UK-based luxury brand Lotus, also owned by Geely, will launch its Lotus Eletre in 2023, a battery-electric luxury CUV that integrates an advanced wool-blend fabric on its seats (pictured above), which are 50% lighter than traditional leather, allowing for further weight savings. For its part, German automaker Audi uses recycled plastic bottles, which are ground into polyester yarn, which makes up 89% of its fourth-generation A3 car seat material.

Ferdinand Dudenhoeffer, professor at the Center for Automotive Research at the University of Duisburg-Essen, in Germany, states: “Volvo, Tesla, BMW, Audi and Co. are all moving away from leather seats, which reflects the issue of the circular economy, which is increasingly being incorporated into their marketing concepts .”

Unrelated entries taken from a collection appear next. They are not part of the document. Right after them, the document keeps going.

MNXR169539: 2-(omega-methylthio)alkylmalate dehydratase

Reaction: a 2-(omega-methylsulfanyl)alkylmalate (MNXM1088832) = a 2-(omega-methylsulfanyl)alkylmaleate (MNXM1088834) + H2O (WATER)
Not balanced or not checked.
Compounds:
- a 2-(omega-methylsulfanyl)alkylmalate (MNXM1088832; rheaP:12824)
- a 2-(omega-methylsulfanyl)alkylmaleate (MNXM1088834; rheaP:12826)
- H2O (WATER; mnx:WATER), H2O, charge 0, SMILES [H]O[H]
EC numbers: 4.2.1.170 (2-(omega-methylthio)alkylmalate dehydratase)

The same reaction in each source database:
- Rhea 50632: a 2-(omega-methylsulfanyl)alkylmalate = a 2-(omega-methylsulfanyl)alkylmaleate + H2O
MNXR198142: reaction in the MetaNetX namespace

Reaction: 2 S-adenosyl-L-homocysteine + 2 H(+) + stigmasterol = 2 S-adenosyl-L-methionine + desmosterol
Mass and charge balanced.
Compounds:
- S-adenosyl-L-homocysteine (MNXM1102167; chebi:57856), C14H20N6O5S, charge 0, SMILES NC1=NC=NC2=C1N=CN2[C@@H]1O[C@H](CSCC[C@H]([NH3+])C(=O)[O-])[C@@H](O)[C@H]1O
- H(+) (MNXM1; mnx:PROTON), H, charge 1, SMILES [H+]
- stigmasterol (MNXM739074; chebi:28824), C29H48O, charge 0, SMILES CC[C@H](/C=C/[C@@H](C)[C@H]1CC[C@H]2[C@@H]3CC=C4C[C@@H](O)CC[C@]4(C)[C@H]3CC[C@]12C)C(C)C
- S-adenosyl-L-methionine (MNXM1363767; chebi:59789), C15H23N6O5S, charge 1, SMILES C[S+](CC[C@H]([NH3+])C(=O)[O-])C[C@H]1O[C@@H](N2C=NC3=C2N=CN=C3N)[C@H](O)[C@@H]1O
- desmosterol (MNXM730572; chebi:17737), C27H44O, charge 0, SMILES CC(C)=CCC[C@@H](C)[C@H]1CC[C@H]2[C@@H]3CC=C4C[C@@H](O)CC[C@]4(C)[C@H]3CC[C@]12C

The same reaction in each source database:
- ModelSEED rxn02644: 2 S-Adenosyl-L-methionine + Desmosterol = 2 S-Adenosyl-homocysteine + 2 H+ + Stigmasterol
Curated chemical-gene interactions, Comparative Toxicogenomics Database
Organism: Homo sapiens

Interactions in context:
- the compound binds to and results in increased activity of [GABRA1 protein binds to GABRB3 protein binds to GABRG2 protein] (PMID 8632757)
- the compound binds to and results in increased activity of [GABRA6 protein binds to GABRB3 protein binds to GABRG2 protein] (PMID 8632757)

Compound: GABA Agents (MeSH D018682)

He calls Mercedes (pictured below) “the notable exception” and says: “It is unsustainable to waste the skins of cows after slaughter for meat production.” switch to using only sustainably produced and processed leather for all our models. It involves everything from raising cattle to tanning.” The company requires that its entire leather supply chain be free of illegal logging and that no natural forests are cleared for land grazed by Mercedes leather cattle.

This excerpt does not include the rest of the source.